You wouldn't be like that with him so why can he be like that to you?

ateddybearfromdelaware1 · 10/02/2014 08:12

Thanks tantrum, glad you're doing better.

Does anyone know about maintenance? How much am I entitled to as I would need it

OP posts:
KouignAmann · 10/02/2014 08:44

Look at entitledto.co.uk to see what you would get in benefits, and come on over to the EA Support thread for some gentle hand holding from kind ladies who know what this feels like.

You are doing the right thing and you will feel so much better very quickly away from this selfish bully.

KouignAmann · 10/02/2014 08:46

Maintenance would be at least twenty percent of his income for your DS. You need legal advice over spousal maintenance if you are married.

lookingfoxy · 10/02/2014 08:46

Sorry cant do links as on tablet but type in child maintenance into google and it should be something like www.gov.uk calculate child maintenance.
you should get other benefits as well I think if you googke turn 2 us it gives you a good picture of what your entitled to.
Just focus on the future and being in your own lovely home with your ds and family closeby. I have a feeling that you will be less stressed looking after your ds on your own with your 'P' out the picture.

tantrumtime · 10/02/2014 08:47

Seriously, he won't change and you need to get out. He sounds a lot like my ex. Yes it's hard work and you will feel guilty for leaving but ultimately you and DS will be better. My DC were 2.5 and 10 months I thought it would be impossible but it's great.
Like the previous poster said go on entitledto and the tax credits calculator on gov.co.uk, you will be fine and best if luck x

ateddybearfromdelaware1 · 10/02/2014 08:48

Thank you.
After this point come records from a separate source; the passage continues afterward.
Protein biosynthesis | => Protein biosynthesis | cytosol | - | SALA_RS10385 and SALA_RS02720 and SALA_RS05740 and SALA_RS03610 and SALA_RS14950 and SALA_RS14330 and SALA_RS08755 and SALA_RS14275 and SALA_RS08195 and SALA_RS14325 and SALA_RS01215 and SALA_RS06360 and SALA_RS14370 and SALA_RS01220 and SALA_RS13825 and SALA_RS14345 and SALA_RS14285 and SALA_RS04230 and SALA_RS14165 and SALA_RS14955 and SALA_RS09660 and SALA_RS12020 and SALA_RS16185 and SALA_RS13995 and SALA_RS14365 and SALA_RS13880 and SALA_RS09650 and SALA_RS03455 and SALA_RS00585 and SALA_RS14340 and SALA_RS04700 and SALA_RS14250 and SALA_RS13845 and SALA_RS15770 and SALA_RS09900 and SALA_RS14350 and SALA_RS04175 and SALA_RS14310 and SALA_RS14320 and SALA_RS02835 and SALA_RS15250 and SALA_RS14305 and SALA_RS01240 and SALA_RS14300 and SALA_RS15370 and SALA_RS14260 and SALA_RS04225 and SALA_RS03955 and SALA_RS14290 and SALA_RS14255 and SALA_RS04235 and SALA_RS09955 and SALA_RS08385 and SALA_RS02850 and SALA_RS08905 and SALA_RS08110 and SALA_RS05240 and SALA_RS01745 and SALA_RS08650 and SALA_RS07200 and SALA_RS10250 and SALA_RS14295 and SALA_RS14270 and SALA_RS09655 and SALA_RS14315 and SALA_RS14280 and SALA_RS08655 and SALA_RS14265 and SALA_RS10380 and SALA_RS07310 and SALA_RS02845 and SALA_RS14170 and SALA_RS00040 and SALA_RS14995 and SALA_RS14335 and SALA_RS08200 | -
FMNH2-dependent monooxygenase (butanesulfonate) | O2 + FMNH2 + butanesulfonate => H2O + FMN + H+ + Sulfite + Butanal | cytosol | 1.14.14.5 | SALA_RS08445 | -
acyl-CoA dehydrogenase (decanoyl-CoA) | NADH + H+ + (2E)-Decenoyl-CoA => NAD + Decanoyl-CoA | cytosol | - | SALA_RS07755 and SALA_RS11795 and SALA_RS09440 and SALA_RS16425 and SALA_RS08610 and SALA_RS16410 and SALA_RS16035 and SALA_RS08305 and SALA_RS08315 and SALA_RS15310 | -
ATP:D-fructose 6-phosphotransferase | ATP + D-Fructose <=> ADP + H+ + D-fructose-6-phosphate | cytosol | 2.7.1.1, 2.7.1.4 | SALA_RS14610 | -
D-mannose-6-phosphate aldose-ketose-isomerase | D-mannose-6-phosphate <=> D-fructose-6-phosphate | cytosol | 5.3.1.8 | SALA_RS08080 | -
D-glucose-6-phosphate aldose-ketose-isomerase | D-glucose-6-phosphate <=> D-fructose-6-phosphate | cytosol | 5.3.1.9 | SALA_RS06125 | -
teichuronic acid (n=45), unlinked, GalNAc-GlcA repeated | 45 UDPglucuronate + 45 UDP-N-acetyl-D-galactosamine <=> 45 UDP + 45 UMP + teichuronic acid (GlcA + GalNac, 45 repeating unit) | cytosol | - | SALA_RS07970 | -
2-Acetolactate methylmutase | ALCTT <=> 2-Oxo-3-hydroxyisovalerate | cytosol | 5.4.99.3 | SALA_RS07460 | -
3-Oxooctodecanoyl-ACP:malonyl-[acyl-carrier-protein] C-acyltransferase (decarboxylating) | hexadecanoyl-acp + Malonyl-acyl-carrierprotein- => CO2 + ACP + 3-Oxooctodecanoyl-ACP | cytosol | 2.3.1.0 | SALA_RS07190 and SALA_RS15965 and SALA_RS01395 | -
3-Hydroxyoctodecanoyl-ACP:NADP+ oxidoreductase | NADPH + H+ + 3-Oxooctodecanoyl-ACP <=> NADP + 3-Hydroxyoctodecanoyl-ACP | cytosol | 1.1.1.0 | SALA_RS04375 and SALA_RS09420 and SALA_RS01225 and SALA_RS09630 and SALA_RS02790 | -
rxn04132 | H2O + 5-Hydroxyisourate => CO2 + H+ + (R)-Allantoin | cytosol | - | - | -
FACOAL140(ISO) | ATP + CoA + fa1 => PPi + AMP + fa1coa | cytosol | 6.2.1.3 | SALA_RS16335 and SALA_RS00860 and SALA_RS04385 and SALA_RS04445 and SALA_RS04590 and SALA_RS04600 and SALA_RS01110 and SALA_RS09470 and SALA_RS02450 and SALA_RS08965 and SALA_RS09810 and SALA_RS01105 and SALA_RS03405 | -
beta-glucosidase (methyl-alpha-D-glucoside) | H2O + alpha-Methyl-D-glucoside <=> D-Glucose + Methanol | cytosol | 3.2.1.21 | SALA_RS05110 and SALA_RS07665 | -
beta-glucosidase | H2O + beta-Methylglucoside <=> D-Glucose + Methanol | cytosol | 3.2.1.21 | SALA_RS05110 and SALA_RS07665 | -
4-methyl-trans-pent-2-enoyl-ACP:NAD+ oxidoreductase (A-specific) | NADH + H+ + 4-methyl-trans-pent-2-enoyl-ACP => NAD + 4-methyl-pentanoyl-ACP | cytosol | 1.3.1.0 | SALA_RS03290 | -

He's acting completely normal this morning after telling me to get out yesterday (who does that to the mother of their baby?) feel so alone. I know I need to call my mum and tell her I need her help, my sisters gone away for a few days :(

OP posts:
ateddybearfromdelaware1 · 10/02/2014 08:50

Do you think it will affect ds? He's a very 'spirited' child and loves his dad :(

OP posts:
lookingfoxy · 10/02/2014 08:55

It will affect your ds far more to stay in this environment with 2 miserable parents than to be brought up by happier parents albeit apart. You need to look at the long term picture.